Lipid metabolism > sphingolipid metabolism > complex sphingolipid biosynthesis
Solanum tuberosum, MapMan bin assignment (Mercator4 v7, UniTato)

Identifier: 5.3.3
Parent terms: is a Lipid metabolism > sphingolipid metabolism
Child terms with annotated genes: Lipid metabolism > sphingolipid metabolism > complex sphingolipid biosynthesis > ceramide glucosyltransferase *(GCS) (1); Lipid metabolism > sphingolipid metabolism > complex sphingolipid biosynthesis > sphingolipid fatty acid 2-hydroxylase *(FAH) (3); Lipid metabolism > sphingolipid metabolism > complex sphingolipid biosynthesis > glycosylinositol phosphorylceramide (GIPC) biosynthesis (7)

Lipid metabolism > sphingolipid metabolism > complex sphingolipid biosynthesis > ceramide glucosyltransferase *(GCS) (1):
Soltu.DM.12G025450

Lipid metabolism > sphingolipid metabolism > complex sphingolipid biosynthesis > sphingolipid fatty acid 2-hydroxylase *(FAH) (3):
Soltu.DM.02G003030, Soltu.DM.02G013060, Soltu.DM.02G003020

Lipid metabolism > sphingolipid metabolism > complex sphingolipid biosynthesis > glycosylinositol phosphorylceramide (GIPC) biosynthesis (7):
Soltu.DM.04G006790, Soltu.DM.05G025590, Soltu.DM.05G026110, Soltu.DM.09G001140, Soltu.DM.10G020020, Soltu.DM.10G022920, Soltu.DM.11G005010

**Task instructions**.
Nothing outside this range should appear: the lines from the start of the listing through the line with "Soltu.DM.12G025450", each reproduced exactly, both ends included.

**Response to this task**.
Lipid metabolism > sphingolipid metabolism > complex sphingolipid biosynthesis
Solanum tuberosum, MapMan bin assignment (Mercator4 v7, UniTato)

Identifier: 5.3.3
Parent terms: is a Lipid metabolism > sphingolipid metabolism
Child terms with annotated genes: Lipid metabolism > sphingolipid metabolism > complex sphingolipid biosynthesis > ceramide glucosyltransferase *(GCS) (1); Lipid metabolism > sphingolipid metabolism > complex sphingolipid biosynthesis > sphingolipid fatty acid 2-hydroxylase *(FAH) (3); Lipid metabolism > sphingolipid metabolism > complex sphingolipid biosynthesis > glycosylinositol phosphorylceramide (GIPC) biosynthesis (7)

Lipid metabolism > sphingolipid metabolism > complex sphingolipid biosynthesis > ceramide glucosyltransferase *(GCS) (1):
Soltu.DM.12G025450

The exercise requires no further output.